Coronavirus and the Lessons for Executives Worldwide
Blog Post › Transformational Leadership
Since the Lunar New Year, the Coronavirus has had a devastating impact on the lives of Chinese people and the economy worldwide. My family is from a small town in Northern China – about four hours drive east of Beijing. Besides staying up-to-date on their health conditions, I have also been following how Chinese companies are responding to the virus – some more successfully than others. Below I summarized two core lessons that I am left with.

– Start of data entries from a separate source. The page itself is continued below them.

Gene list: PMC3109603__F7
Species: Homo sapiens
Database: Harmonizome dataset PFOCR Pathway Figure Associations 2023
Description: Comparative pathway networks of cyclic genes in mouse, chicken and zebrafish (Pathway Figure Optical Character Recognition, )
Study: PMC3109603
Link: https://pfocr.wikipathways.org/figures/PMC3109603__F7.html
Set type: pathway

Genes (16):
- AXIN2 (axin 2)
- DACT1 (dishevelled binding antagonist of beta catenin 1)
- DKK1 (dickkopf Wnt signaling pathway inhibitor 1)
- DUSP1 (dual specificity phosphatase 1)
- DUSP2 (dual specificity phosphatase 2)
- DUSP6 (dual specificity phosphatase 6)
- HES1 (hes family bHLH transcription factor 1)
- HES5 (hes family bHLH transcription factor 5)
- HEY1 (hes related family bHLH transcription factor with YRPW motif 1)
- ID1 (inhibitor of DNA binding 1)
- MYC (MYC proto-oncogene, bHLH transcription factor)
- NKD1 (NKD inhibitor of Wnt signaling pathway 1)
- NRARP (NOTCH regulated ankyrin repeat protein)
- NUP37 (nucleoporin 37)
- SP5 (Sp5 transcription factor)
- TNFRSF19 (TNF receptor superfamily member 19)
QTMAN, TTC1, PCDH17, ZNF623, AARS2, CLIP4, AMIGO2, MTG2, LIPM, ANGEL2, SMARCA2, ANKEF1, CRYM, GDPD3, ACP4, PRRG4, ATP6V0D1, RAD51, MLEC, RAI2, CYP2F1, CDCA3, SOCS4, IQCF1, USP5,
ZHX1, ABCB10, TNP2, METTL13, PNOC, GPR149, KDF1, TRIM27, EXOC3L2, SEC61A2, RABEPK, RSPH1, VPS72, CRAMP1, LRRC74A, RITA1, AREG, LTK, EPHA6, TEX36, MRC1, PI16, GINS3, SUPT4H1, LRRN4CL,
BROX, SLC24A1, MMP16, ZNF473, SLC35B2, SMUG1, SCGB3A2, TNFRSF18, CDT1, TMEM245, IMMT, NFKBIL1, MAB21L3, OC90, DZANK1, APLNR, HMGXB4, EML6, RNF128, TXNDC17, PDZK1, EIF5A2, TNIP2, NFIB, OR8J3,
GADD45B, SDR9C7, CFAP126, ANGPTL3, GNPDA2, OR7G3, CRISP2, LYRM7, LAMA4, XPO4, OR6C74, PIK3C2A, FFAR4, PRRC2C, KLRG1, TSC22D2, NRBF2, DEFB132, NSMCE1, C2CD4C, CLEC4E, GPR50, AHNAK, PHLPP2, MFGE8,
SH2D6, SNAPC3, MAD1L1, NUDT1, CFAP97D1, CSDE1, TLR7, PPM1D, RLIG1, SCRN1, MSL1, BLCAP, DST, SH2D4B, AGTRAP, BEND6, TRAPPC14, H2BC4, GSAP, FXYD1, DENND6A, COX19, ADGRF4, TMEM98, EIF4A3,
DPP6, PLAAT5, PARL, NEUROD4, NUP214, LOC102724652, SRCAP, ORC6, LGI1, OR6C2, ABHD3, ROM1, KRTAP13-2, SERINC2, DAZAP2, SH3GL3, ABHD11, MIURF, PRLH, ENTHD1, DOCK7, NCAPG2, FRMPD3, CFAP70, CALHM1,
STYK1, ANKRD33, CRCP, NSD1, ASL, EIF4EBP2, TRIM2, TYK2, OSBPL6, SLC47A1, CD5, MBOAT7, OR8K5, SP8, OR5BS1, PSPH, CCDC42, POLR3D, KRT4, NLRP2, FITM2, BCAT2, MAP3K20, VIT, GRB14,
CDCP1, SPC25, RPSA, DPY19L2, STEAP1B, SYBU, IGSF1, IL13RA1, GZMM, MRPL51, RNASET2, OR9A4, TRA2A, PRKCA, SIPA1L1, ALDH6A1, CFB, CENPO, PPP1R21, KDM8, RNASEK, DZIP3, SOAT1, CIP2A, FASTK,
SLC30A4, TLCD4, PSMA7, SS18L1, GABRA2, TSPAN17, OR52P1, ANKDD1B, CCDC170, NSUN5, DNAAF3, CTNNAL1, RNF224, KRTAP15-1, IL1R2, TRAPPC3L, HYDIN, PTCHD1, UPK1B, UBE2J1, ITM2C, HP1BP3, POLR1B, TRMT2A, SPRY4,
RANBP1, CLSPN, AEBP1, SREK1IP1, KCNK10, CBY3, OR5M3, PRMT2, ENPEP, TPP2, UBQLN1, ITIH2, DMPK, TRIM3, ZNF398, ASB8, ASIC4, ANKS6, CARD14, PDE6C, NGFR, APOA4, ZDHHC13, SHLD2, URAD,
BUB1, NONO, HBS1L, TIPE3, ASAH2, SYSRN, IFT52, LACTB, RAB3A, SPATA32, SH3YL1, STEAP4, HCAR3, UTP25, DNAH11, ARMH3, M6PR, ZNF570, SCN1B, SCGN, OPN4, TUBGCP5, HSH2D, ELOVL2, WDR7,
CXCL13, DCAF12L2, TNFRSF4, APOLD1, GCDH, PAQR8, ATP2A1, P2RY4, CLIP3, RNF26, EMB, AQP3, B4GAT1, PRSS56, ZNF382, NDUFB8, ALCAM, TMEM174, TEKT1, IBTK, PM20D1, TRUB1, TRPC5, PATE3, LSG1,
FHOD1, FOXI1, HSF2, RASA4B, ZNF384, ARHGEF10L, CAPN8, TPTE, SIGLEC15, SOD3, IRGC, HERPUD1, TAS1R2, LMF1, MAEA, PCDHB6, ARMC12, SCARB1, TUT1, CXCL6, CABCOCO1, ZNF786, ASCC1, ANAPC16, SPOUT1,
PAF1, CREM, HAVCR2, RIPPLY2, MRPL42, RPS6KA2, ZMYND12, PPCS, PYCR2, GPCPD1, F12, LETM1, PHETA1, RIPK3, MRPS11, DNER, RTP4, OR2L8, MAP3K3, DEFB4B, MYF5, SLC25A13, CSGALNACT2, ERICH5, LCN6,
MTNR1A, ZNF831, GLTP, RCC1L, FREM3, CDSN, SH3D19, ABCB9, GRB2, KIAA1614, SLC22A16, FAM236B, DEGS2, CHD6, SCGB2A1, LYPD3, TEKT4, TNFSF12, PPP1R18, SERPING1, CIAO1, TMEM127, RFC5, CHMP2A, CA12,
CDA, CDKL2, RCAN2, PAFAH1B2, GRIK5, ISM1, SIK3, TCN2, SDC3, SCRN2, TSPAN31, PARK7, CTDSPL2, CD34, PGAM5, RAD17, DNASE1L1, CD27, RNASE4, HLA-DRB5, TIMP1, MUC5AC, YARS2, SLC12A1, ABO,
GP1BB, ANXA9, MVP, GLT8D2, GDF15, HSDL2, LYAR, POC1A, ZBTB49, LYNX1, COMMD7, DUSP29, PIGQ, NHLRC4, IGFBP2, TMEM45A, OR52E5, HOXC4, ZW10, OR4D2, MRTO4, UBR4, EMC1, DEFB105B, PLS1,
ACTR2, TMEM267, INKA2, FIRRM, NCR1, RD3L, PTHLH, PTH1R, TFDP2, CEBPD, GPR87, CCDC85C, BLMH, ARHGAP8, NRDE2, DLGAP3, DACT3, ARMCX5, GPRASP1, ZRANB2, CBFA2T3, GTF2IRD1, SLC12A9, RAD51B, ZC2HC1A,
MELK, SLC5A9, OR8S1, TLR4, ZNF18, DIP2C, SLC25A16, PKHD1L1, GPRC6A, KCNH5, SLC2A2, GPC1, PLEKHS1, ANGPT4, PRSS37, FAM3C, PLD4, ADAM23, AATF, TSNAX, PNRC1, SNW1, CD109, NIPSNAP1, NCBP2,
NCBP2AS2, IL20RA, MRGBP, GASK1B, OR13H1, KIFC2, IL31, TMEM276, ZFTRAF1, PHLDA3, NR1I2, CCT4, NANOS3, TEX44, VCPKMT, CARNS1, SP6, GABPA, CCNB3, LEKR1, SERPINB12, PPP1R12B, DHDH, STAT1, G3BP1,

Manage the Crisis Communication Flow
Since late January, the Chinese government has advised citizens to not leave their residence unless absolutely necessary and roads have been shut down. With the help of the internet, information is quickly shared and passed around, with a large amount of “fake news” in circulation. Rumors about the Red Cross mishandling donation items and leaked videos of people dropping dead on the street caused shock waves across the nation, leaving the community in anger and frustrations, brewing public distrust of government agencies. Overall, the network of conversations around how the virus was being handled has fostered an unproductive environment that caused misunderstanding between the state agencies, hospitals, and the general public.
In any large and complex corporation, when organizational structures shift, key executives leave the organization or there is an M&A deal in discussion, similar shock waves are often produced in companies. Getting ahead of the message is key. In my work with executives to manage change, I observe them following a methodical approach for information dissemination in a crisis. They first gain alignment amongst senior leadership on “what to say and how much to share,” then disseminate the news internally, then release to the public. When communicating to the internal audience, they make sure three critical questions are addressed before people raise them:
- Why did this happen?
- Is there something wrong?
- What does this mean to me and my job?
Answering these questions helps people make sense of what is going on and allow them to contribute effectively to the work that needs to get done moving forward.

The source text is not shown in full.